The public debate following Obama’s release of the details of CIA interrogations in Guantanamo has centred round whether or not these mentally abusive techniques are torturous enough to make them illegal. And new research published last week in the American Journal of Orthopsychiatry adds to the mounting evidence that they are, or at least that they should be.

Torture victims from former Yugoslavia countries and Turkey rated the stressfulness of their overall torture experience. Those that experienced high levels of cruel, inhuman and degrading treatment (CIDT), such as forced stress positions or waterboarding, rated their overall torture experience as more stressful than those who suffered physical torture. CIDT victims also showed higher rates of post-traumatic stress disorder.

“There is a widely held misconception of torture,” said Dr. Metin Basoglu, author of the study. “It is not just something that happens in the course of the interrogation process. It incorporates all of the other circumstances in which these events occur.”

Basoglu identifies 46 different contextual factors and it was the stress these caused that participants were asked to rate. “Think of it from the perspective of the person. They perceive a wide range of stressors, even when these stressors are not intentionally inflicted upon the person for torture purposes.”

It is not just that context is important. It is more important than the amount of physical pain. There is no clear correlation between increased physical pain and overall stress. But the correlation between CIDT and overall stress implies that psychological context is influential.

Therefore, Basoglu argues, the definition of torture used in International law should be modified. “It would be based on four parameters” Intent, purpose and removal of control are all widely-accepted criteria for torture. But Basoglu adds a fourth criterion: “multiple stressors must be present.” So, both combinations of physical events and psychologically stressful situations would constitute torture under this definition.
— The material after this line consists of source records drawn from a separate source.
# De Novo Triacylglycerol Biosynthesis TG(24:1(15Z)/22:2(13Z,16Z)/20:4(5Z,8Z,11Z,14Z)) (SMP0024014, PW024889)

Organism: Homo sapiens
Category: Metabolic

## Description
A triglyceride (TG, triacylglycerol, TAG, or triacylglyceride) is an ester derived from glycerol and three fatty acids. Triglycerides are the main constituents of body fat in humans and other animals, as well as vegetable fat. They are also present in the blood to enable the bidirectional transference of adipose fat and blood glucose from the liver, and are a major component of human skin oils. (Wikipedia) De novo biosynthesis of triglycerides is also known as the phosphatidic acid pathway, and it is mainly associated with the liver and adipose tissue. All membrane-localized enzymes are coloured dark green in the image. First, dihydroxyacetone phosphate (or glycerone phosphate) from glycolysis is used by the cytosolic enzyme glycerol-3-phosphate dehydrogenase [NAD(+)] to synthesize sn-glycerol 3-phosphate. Second, the mitochondrial outer membrane enzyme glycerol-3-phosphate acyltransferase esterifies an acyl-group to the sn-1 position of sn-glycerol 3-phosphate to form 1-acyl-sn-glycerol 3-phosphate (lysophosphatidic acid or LPA). The next three steps are localized to the endoplasmic reticulum membrane. The enzyme 1-acyl-sn-glycerol-3-phosphate acyltransferase converts LPA into phosphatidic acid (1,2-diacyl-sn-glycerol 3-phosphate) by esterifying an acyl-group to the sn-2 position of the glycerol backbone. Next, magnesium-dependent phosphatidate phosphatase catalyzes the conversion of phosphatidic acid into diacylglycerol. Last, the enzyme diacylglycerol O-acyltransferase synthesizes triacylglycerol from diacylglycerol and a fatty acyl-CoA.

## Proteins
Glycerol-3-phosphate acyltransferase 1, mitochondrial (GPAM, Q9HCL2); Glycerol-3-phosphate dehydrogenase [NAD(+)], cytoplasmic (GPD1, P21695); 1-acyl-sn-glycerol-3-phosphate acyltransferase alpha (AGPAT1, Q99943); Diacylglycerol O-acyltransferase 1 (DGAT1, O75907); Phosphatidate phosphatase LPIN1 (LPIN1, Q14693)

## Metabolites
Arachidonyl-CoA; Coenzyme A; DG(24:1(15Z)/22:2(13Z,16Z)/0:0); Dihydroxyacetone phosphate; Docosadienoyl-CoA; Glycerol 3-phosphate; Hydrogen Ion; LPA(24:1(15Z)/0:0); NAD; NADH; Nervonoyl-CoA; PA(24:1(15Z)/22:2(13Z,16Z)); Phosphate; TG(24:1(15Z)/22:2(13Z,16Z)/20:4(5Z,8Z,11Z,14Z)); Water

## Reactions and transport
1. NADH + Dihydroxyacetone phosphate + Hydrogen Ion => NAD + Glycerol 3-phosphate; enzyme: Glycerol-3-phosphate dehydrogenase [NAD(+)], cytoplasmic (GPD1)
2. Nervonoyl-CoA + Glycerol 3-phosphate => Coenzyme A + LPA(24:1(15Z)/0:0); enzyme: Glycerol-3-phosphate acyltransferase 1, mitochondrial (GPAM)
3. Docosadienoyl-CoA + LPA(24:1(15Z)/0:0) => Coenzyme A + PA(24:1(15Z)/22:2(13Z,16Z)); enzyme: 1-acyl-sn-glycerol-3-phosphate acyltransferase alpha (AGPAT1)
4. Water + PA(24:1(15Z)/22:2(13Z,16Z)) => DG(24:1(15Z)/22:2(13Z,16Z)/0:0) + Phosphate; enzyme: Phosphatidate phosphatase LPIN1 (LPIN1)
5. DG(24:1(15Z)/22:2(13Z,16Z)/0:0) + Arachidonyl-CoA => Coenzyme A + TG(24:1(15Z)/22:2(13Z,16Z)/20:4(5Z,8Z,11Z,14Z)); enzyme: Diacylglycerol O-acyltransferase 1 (DGAT1)

## Linked pathways
Glycolysis via Dihydroxyacetone phosphate

## References
PMID 18238778, PMID 21873652, PMID 16214399, PMID 8944226, PMID 24549054, PMID 7772607, PMID 14702039, PMID 17974005
L-Tyrosine <=> Tyramine. L-Tyrosine <=> Tyramine + CO2 (R00736, EC 4.1.1.25). Catalysed by tyrosine decarboxylase / aspartate 1-decarboxylase: PH0937.
L-Valine <=> 3-Methyl-2-oxobutanoic acid. L-Valine + Pyruvate <=> 3-Methyl-2-oxobutanoic acid + L-Alanine (R01215, EC 2.6.1.66). Catalysed by alanine-synthesizing transaminase: PH1322.
2-Oxoglutarate <=> Succinyl-CoA. 2 Reduced ferredoxin + Succinyl-CoA + CO2 + 2 H+ <=> 2 Oxidized ferredoxin + 2-Oxoglutarate + CoA (R01197, EC 1.2.7.11, 1.2.7.3). Catalysed by 2-oxoglutarate/2-oxoacid ferredoxin oxidoreductase subunit alpha: PH1662, PH1666; 2-oxoglutarate/2-oxoacid ferredoxin oxidoreductase subunit beta: PH1661, PH1665; 2-oxoglutarate ferredoxin oxidoreductase subunit gamma: PH1660, PH1663.
L-Glutamate <=> 2-Oxoglutarate. 2 L-Glutamate + NADP+ <=> L-Glutamine + 2-Oxoglutarate + NADPH + H+ (R00114, EC 1.4.1.13). Catalysed by glutamate synthase (NADPH) small chain: PH0876, PH1873.
3-Phospho-D-glycerate <=> 3-Phospho-D-glyceroyl phosphate. ATP + 3-Phospho-D-glycerate <=> ADP + 3-Phospho-D-glyceroyl phosphate (R01512, EC 2.7.2.3). Catalysed by phosphoglycerate kinase: PH1218.
3-Phospho-D-glycerate <=> 3-Phosphonooxypyruvate. 3-Phospho-D-glycerate + NAD+ <=> 3-Phosphonooxypyruvate + NADH + H+ (R01513, EC 1.1.1.95). Catalysed by D-3-phosphoglycerate dehydrogenase / 2-oxoglutarate reductase: PH1387.
L-Serine <=> O-Phospho-L-serine. O-Phospho-L-serine + H2O <=> L-Serine + Orthophosphate (R00582, EC 3.1.3.3). Catalysed by phosphoserine phosphatase: PH1885.
O-Phospho-L-serine <=> 3-Phosphonooxypyruvate. O-Phospho-L-serine + 2-Oxoglutarate <=> 3-Phosphonooxypyruvate + L-Glutamate (R04173, EC 2.6.1.52). Catalysed by phosphoserine transaminase: PH1308.
2-(2'-Methylthio)ethylmalic acid <=> 3-(2'-Methylthio)ethylmalic acid (R08620, EC 4.2.1.170). Catalysed by 3-isopropylmalate/(R)-2-methylmalate dehydratase large subunit: PH1726.
L-Homocysteine <=> L-Methionine. 5-Methyltetrahydropteroyltri-L-glutamate + L-Homocysteine <=> Tetrahydropteroyltri-L-glutamate + L-Methionine (R04405, EC 2.1.1.14). Catalysed by 5-methyltetrahydropteroyltriglutamate--homocysteine methyltransferase: PH1089, PH1090.
D-Glycerate <=> 2-Phospho-D-glycerate. D-Glycerate + ATP <=> 2-Phospho-D-glycerate + ADP (R08572, EC 2.7.1.165). Catalysed by glycerate 2-kinase: PH0495.
2-Phospho-D-glycerate <=> Phosphoenolpyruvate. 2-Phospho-D-glycerate <=> Phosphoenolpyruvate + H2O (R00658, EC 4.2.1.11). Catalysed by enolase 1/2/3: PH1630, PH1942.
2-Phospho-D-glycerate <=> 3-Phospho-D-glycerate (R01518, EC 5.4.2.12). Catalysed by 2,3-bisphosphoglycerate-independent phosphoglycerate mutase: PH0037.
Ammonia <=> Carbamoyl phosphate. ATP + Ammonia + HCO3- <=> ADP + Carbamoyl phosphate + H2O (R00150, EC 2.7.2.2). Catalysed by carbamate kinase: PH1282.
Ammonia <=> L-Glutamine. L-Glutamine + H2O <=> L-Glutamate + Ammonia (R00256, EC 3.5.1.2). Catalysed by phosphoribosylformylglycinamidine synthase subunit PurQ / glutaminase: PH1955.
ADP <=> ATP. ATP + H2O <=> ADP + Orthophosphate (R00086, EC 3.6.1.15). Catalysed by nucleoside-triphosphatase: PH0792.
ADP <=> ATP. ATP + NDP <=> ADP + Nucleoside triphosphate (R00331, EC 2.7.4.6). Catalysed by nucleoside-diphosphate kinase: PH0698.
S-Adenosylmethioninamine + Putrescine <=> Spermidine. S-Adenosylmethioninamine + Putrescine <=> 5'-Methylthioadenosine + Spermidine (R01920, EC 2.5.1.16). Catalysed by spermidine synthase: PH0211.
D-Fructose 1,6-bisphosphate <=> Glycerone phosphate + D-Glyceraldehyde 3-phosphate (R01068, EC 4.1.2.13). Catalysed by fructose 1,6-bisphosphate aldolase/phosphatase: PH0759; fructose-bisphosphate aldolase, class I: PH0082.
D-Glyceraldehyde 3-phosphate <=> Glycerone phosphate (R01015, EC 5.3.1.1). Catalysed by triosephosphate isomerase (TIM): PH1884.
D-Glyceraldehyde 3-phosphate <=> 3-Phospho-D-glyceroyl phosphate. D-Glyceraldehyde 3-phosphate + Orthophosphate + NAD+ <=> 3-Phospho-D-glyceroyl phosphate + NADH + H+ (R01061, EC 1.2.1.59). Catalysed by glyceraldehyde-3-phosphate dehydrogenase (NAD(P)+) (phosphorylating): PH1830.
D-Glyceraldehyde 3-phosphate <=> 3-Phospho-D-glyceroyl phosphate. D-Glyceraldehyde 3-phosphate + Orthophosphate + NADP+ <=> 3-Phospho-D-glyceroyl phosphate + NADPH + H+ (R01063, EC 1.2.1.59). Catalysed by glyceraldehyde-3-phosphate dehydrogenase (NAD(P)+) (phosphorylating): PH1830.
D-Ribose 5-phosphate <=> 5-Phospho-alpha-D-ribose 1-diphosphate. ATP + D-Ribose 5-phosphate <=> AMP + 5-Phospho-alpha-D-ribose 1-diphosphate (R01049, EC 2.7.6.1). Catalysed by ribose-phosphate pyrophosphokinase: PH1923.
D-Ribose 5-phosphate <=> D-Ribulose 5-phosphate (R01056, EC 5.3.1.6). Catalysed by ribose 5-phosphate isomerase A: PH1375.
D-Fructose 6-phosphate <=> D-Fructose 1,6-bisphosphate. D-Fructose 1,6-bisphosphate + H2O <=> D-Fructose 6-phosphate + Orthophosphate (R00762, EC 3.1.3.11). Catalysed by fructose 1,6-bisphosphate aldolase/phosphatase: PH0759.
D-Fructose 6-phosphate <=> D-Fructose 1,6-bisphosphate. ADP + D-Fructose 6-phosphate <=> AMP + D-Fructose 1,6-bisphosphate (R05805, EC 2.7.1.146). Catalysed by ADP-dependent phosphofructokinase/glucokinase: PH0589, PH1645.
L-2-Aminoadipate <=> 2-Oxoadipate. L-2-Aminoadipate + 2-Oxoglutarate <=> 2-Oxoadipate + L-Glutamate (R01939, EC 2.6.1.39). Catalysed by 2-aminoadipate transaminase: PH0207.
Indole <=> L-Tryptophan. L-Serine + Indole <=> L-Tryptophan + H2O (R00674, EC 4.2.1.20). Catalysed by tryptophan synthase beta chain: PH1583.
S-Adenosyl-L-methionine <=> S-Adenosylmethioninamine. S-Adenosyl-L-methionine + H+ <=> S-Adenosylmethioninamine + CO2 (R00178, EC 4.1.1.50). Catalysed by S-adenosylmethionine decarboxylase: PH1992.
L-Arginine <=> Agmatine. L-Arginine <=> Agmatine + CO2 (R00566, EC 4.1.1.19). Catalysed by arginine decarboxylase: PH1609.
Agmatine <=> Putrescine. Agmatine + H2O <=> Putrescine + Urea (R01157, EC 3.5.3.11). Catalysed by agmatinase: PH0083, PH0794.
N1-(3-Aminopropyl)agmatine <=> Spermidine. N1-(3-Aminopropyl)agmatine + H2O <=> Spermidine + Urea (R10347, EC 3.5.3.24). Catalysed by N1-aminopropylagmatine ureohydrolase: PH0083.
Isocitrate <=> 2-Oxoglutarate. Isocitrate + NAD+ <=> 2-Oxoglutarate + CO2 + NADH + H+ (R00709, EC 1.1.1.286). Catalysed by isocitrate--homoisocitrate dehydrogenase: PH1722.
(S)-Malate <=> Fumarate. (S)-Malate <=> Fumarate + H2O (R01082, EC 4.2.1.2). Catalysed by fumarate hydratase subunit alpha: PH1683; fumarate hydratase subunit beta: PH1684.
D-Glucose 1-phosphate <=> alpha-D-Glucose 6-phosphate (R00959, EC 5.4.2.2). Catalysed by phosphomannomutase / phosphoglucomutase: PH0923.
alpha-D-Glucose 6-phosphate <=> beta-D-Glucose 6-phosphate (R02739, EC 5.3.1.9). Catalysed by glucose-6-phosphate isomerase, archaeal: PH1956.
alpha-D-Glucose 6-phosphate <=> beta-D-Fructose 6-phosphate (R02740, EC 5.3.1.9). Catalysed by glucose-6-phosphate isomerase, archaeal: PH1956.
alpha-D-Glucose 6-phosphate <=> D-Fructose 6-phosphate (R13199, EC 5.3.1.9). Catalysed by glucose-6-phosphate isomerase, archaeal: PH1956.
D-Glucose 1-phosphate <=> D-Glucose 6-phosphate (R08639, EC 5.4.2.2). Catalysed by phosphomannomutase / phosphoglucomutase: PH0923.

Others argue this kind of international redefinition is impractical and unnecessary. “Changing international law is not a relevant solution requires a lot of energy and negotiations. And it would take a long time to go through,” said Professor Henry Shue, Professor of International Relations at Oxford University and author of an influential writer on torture. Instead, he believes that what needs to be changed is the US legal definition of torture.

“Under the UN Convention law both torture and what Basoglu calls CIDT are illegal. So the distinction between them does not much matter. But when the US ratified the convention in 1988, Reagan interpreted the convention as only applying to physical abuse and psychological conditions arising from physical abuse.” This meaning is the one that was incorporated into US law in 2006 in the Military Commissions Act.

Shue emphasised that “this is not something that started with Richard Cheney and George Bush”. But under the recent Bush administration it became law. And despite publishing torture memos detailing interrogation techniques used in Guantanamo, Obama has done nothing to reverse the distinction between the UN convention and US law.

“I am disappointed with Obama’s response on this issue. He has said he wishes to abolish torture, but has not addressed the definition of torture,” Shue said. He explained that it still leaves open the possibility of future Guantanamo like interrogations.

In the face of research like Basolgu’s, it is difficult to see how America can keep using the narrow Reagan definition. Redefining torture might seem like a pedantic effort in the case of international law. But in the US, we have already witnessed the horrifying consequences of leaving a gap between what is torturous and what is law. Let’s hope the Obama administration doesn’t let this linger – that they don’t let it become their first mistake.